Being in Hawaii is built into local tech and health holding company ‘ike’s DNA (the name is the Hawaiian word for “insight” or “knowledge”). ‘Ike started more than a generation ago as IT solutions company DataHouse, says CEO Creighton Arita, whose father, Dan, founded the company. “My dad had a vision of wanting to stop the big brain drain,” says Creighton Arita, describing his father’s work as head of IT at UH and then in state government: “The state would often bring in mainland consultants, who would learn and gain expertise, and then leave at the end of the engagement. My dad saw a lot of opportunity that could stay here in Hawaii. The whole mission behind starting DataHouse was to be able to retain the best and the brightest – to create high-value opportunities in the community.”
So, with headquarters in Hawaii as a given, how do ‘ike’s companies (which include DataHouse, TeamPraxis and Sagely) thrive? They turn Hawaii’s self-containment into a virtue, and then find partners that can benefit from it. “Our model is built on creating (national) partnerships that will continue to allow us the ability to scale,” says Dean Hirata, ike’s president.
Take TeamPraxis, a national health information technology provider founded in 1992 by Creighton Arita. In the tradition of tech entrepreneurs, Arita looked for a “vertical” – access to an industry with a deep, preferably world-class wellspring of knowledge and practice –and found health care. “Heath care was a great vertical,” says Arita, and Hawaii was also “a great demonstration site, because of the Prepaid Health Care Act,” the state’s 1974 first-in-the-nation law that required companies to offer health insurance to all employees working 20 hours a week or more. Arita says Hawaii also had a good demographic spread, another asset for a demonstration site: “Most of the population was on Oahu, but we still had a rural component.” TeamPraxis partnered with multibillion-dollar company Allscripts in 2005, and today serves about 15,000 health care providers across the United States.
Advances in communications technology play their part in the company’s growth. “Our ability to collaborate (digitally) has really shrunk time and space barriers,” says Arita. TeamPraxis offers national round-the-clock service by “leveraging time zone differences” and offshoring the “graveyard shift” to India, says Arita, who adds that “it would be literally impossible to hire the same quality and amount of labor in Hawaii” for a night shift.
Another ‘ike company, ‘Ekahi Health System, is a healthcare delivery organization that coordinates care among small, independent providers. ‘Ekahi partners with HMSA and national well-being and healthcare company Healthways. A third ike company, Sagely, offers a mobile, cloud-based app that serves the growing number of caregivers with a loved ones in a senior living community, allowing them to see what the senior’s day was like. “The social aspect is a real indicator of a resident’s health,” says Hirata. Sagely, too, is creating partnerships beyond Hawaii.
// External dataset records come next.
Factor: Crg-1 (Circadianly Regulated Gene)
Species: Drosophila melanogaster
Database: GTRD 18.06
Method: at least one ChIP-seq meta-cluster of the factor in the promoter, -1000 to +100 bp from the transcription start site

Bound genes (24):
- asRNA:CR45481 (antisense RNA:CR45481)
- bic (bicaudal)
- CG14606 (uncharacterized protein)
- CG16762 (uncharacterized protein)
- CG17574 (uncharacterized protein)
- CG2930 (uncharacterized protein)
- CG31886 (uncharacterized protein)
- CG3376 (uncharacterized protein)
- CG43121 (uncharacterized protein)
- CG6428 (uncharacterized protein)
- CG7943 (uncharacterized protein)
- eIF2Bbeta (eukaryotic translation initiation factor 2B subunit beta)
- fkh (fork head)
- InR (Insulin-like receptor)
- jp (junctophilin)
- lncRNA:CR31840 (long non-coding RNA:CR31840)
- lncRNA:CR43126 (long non-coding RNA:CR43126)
- lncRNA:CR44651 (long non-coding RNA:CR44651)
- ome (omega)
- RpL32 (Ribosomal protein L32)
- sp3 (spermathreecae)
- Toll-7 (Toll-7)
- Ugalt (UDP-galactose transporter)
- yin (yin)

Today, ‘ike’s health and tech companies employ around 300 people locally, and they are growing. Arita says that in the last six months they have made “several” acquisitions.
“It is a challenge (to do business in Hawaii),” says Arita, “but our success is grounded in the ways Hawaii is unique. With technology, it’s possible for us to leverage the unique attributes Hawaii has to offer, and to be able to create scaleable IP (intellectual property) that can compete nationally and globally.”